Study Jointly Led by UCSB Researcher Finds New Evidence Supporting Theory of Extraterrestrial Impact
University of California, Santa Barbara
Division of Institutional Advancement
June 11, 2012
An 18-member international team of researchers that includes James Kennett, professor of earth science at UC Santa Barbara, has discovered melt-glass material in a thin layer of sedimentary rock in Pennsylvania, South Carolina, and Syria. According to the researchers, the material -- which dates back nearly 13,000 years -- was formed at temperatures of 1,700 to 2,200 degrees Celsius (3,100 to 3,600 degrees Fahrenheit), and is the result of a cosmic body impacting Earth.
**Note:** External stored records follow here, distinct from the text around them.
GO term: negative regulation of small GTPase mediated signal transduction
Species: Homo sapiens
Database: Gene Ontology annotations
Description: Any process that stops, prevents, or reduces the frequency, rate or extent of small GTPase mediated signal transduction.
Identifier: GO:0051058
Synonyms: down regulation of small GTPase mediated signal transduction; down-regulation of small GTPase mediated signal transduction; downregulation of small GTPase mediated signal transduction; negative regulation of small GTPase-mediated signal transduction
Parent terms: is a regulation of small GTPase mediated signal transduction; is a negative regulation of intracellular signal transduction
Regulates: negatively regulates small GTPase-mediated signal transduction
Child terms with annotated genes: negative regulation of ARF protein signal transduction (1); negative regulation of Rac protein signal transduction (5); negative regulation of Rho protein signal transduction (21); negative regulation of Ras protein signal transduction (23)
Aspect: biological process
Evidence codes: IBA biological aspect of ancestor; IDA direct assay; IEA electronic annotation; IMP mutant phenotype

Genes annotated directly (10):
- CYRIB (CYFIP related Rac1 interactor B): involved in, IMP PMID:30250061; IMP PMID:31285585; IEA
- SH3BP1 (SH3 domain binding protein 1): involved in, IMP PMID:22891260; IMP PMID:24841563; IMP PMID:26465210; IBA; 1 more
- ARHGAP12 (Rho GTPase activating protein 12): involved in, IMP PMID:26465210
- CSNK1E (casein kinase 1 epsilon): involved in, IDA (occurs in dopaminergic neuron; part of non-canonical Wnt signaling pathway) PMID:23109420; IEA
- SLIT2 (slit guidance ligand 2): involved in, IDA PMID:16439689
- WNK1 (WNK lysine deficient protein kinase 1): acts upstream of or within, IMP (occurs in T cell; part of cellular response to chemokine; part of chemokine (C-X-C motif) ligand 12 signaling pathway; occurs in T cell; part of T cell receptor signaling pathway) PMID:27400149
- ARHGAP25 (Rho GTPase activating protein 25): involved in, IMP PMID:26465210; IBA
- BARGIN: involved in, IMP PMID:23223568; IBA; IEA
- CGNL1 (cingulin like 1): involved in, IMP PMID:22891260
- CD2AP (CD2 associated protein): involved in, IMP PMID:22891260

Genes annotated directly: involved in, IBA (5):
- ARHGAP17 (Rho GTPase activating protein 17)
- ARHGAP22 (Rho GTPase activating protein 22)
- ARHGAP29 (Rho GTPase activating protein 29)
- ARHGAP45 (Rho GTPase activating protein 45)
- GMIP (GEM interacting protein)

Further genes annotated to more specific terms (49):
CHORDC1 SYNGAP1 SPRY1 ITGA3 MFN2 ARHGAP44 CUL3 RASAL1 HEG1 EPHB2 PPP2CB STAMBP RASA4B SPRY3 RASA2 ABL2 SCAI RIPOR1 RIPOR2 KCTD10 FBP1 RASAL3 GIT1 MIR21 ARHGAP24
TNFAIP1 LZTR1 FLCN ARHGAP35 DAB2IP WNT4 RASA3 DLC1 KCTD13 CTBP1 MIR223 NUP62 STMN3 RASIP1 SPRY4 MAPKAP1 TGFB2 ARHGAP30 CCDC125 RASA4 SPRY2 MYOC MIR29B1 KANK1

These new data are the latest to strongly support the controversial Younger Dryas Boundary (YDB) hypothesis, which proposes that a cosmic impact occurred 12,900 years ago at the onset of an unusual cold climatic period called the Younger Dryas. This episode occurred at or close to the time of major extinction of the North American megafauna, including mammoths and giant ground sloths; and the disappearance of the prehistoric and widely distributed Clovis culture. The researchers' findings appear today in the Proceedings of the National Academy of Sciences.

39 posted on 06/12/2012 8:13:44 PM PDT by SunkenCiv (https://secure.freerepublic.com/donate/)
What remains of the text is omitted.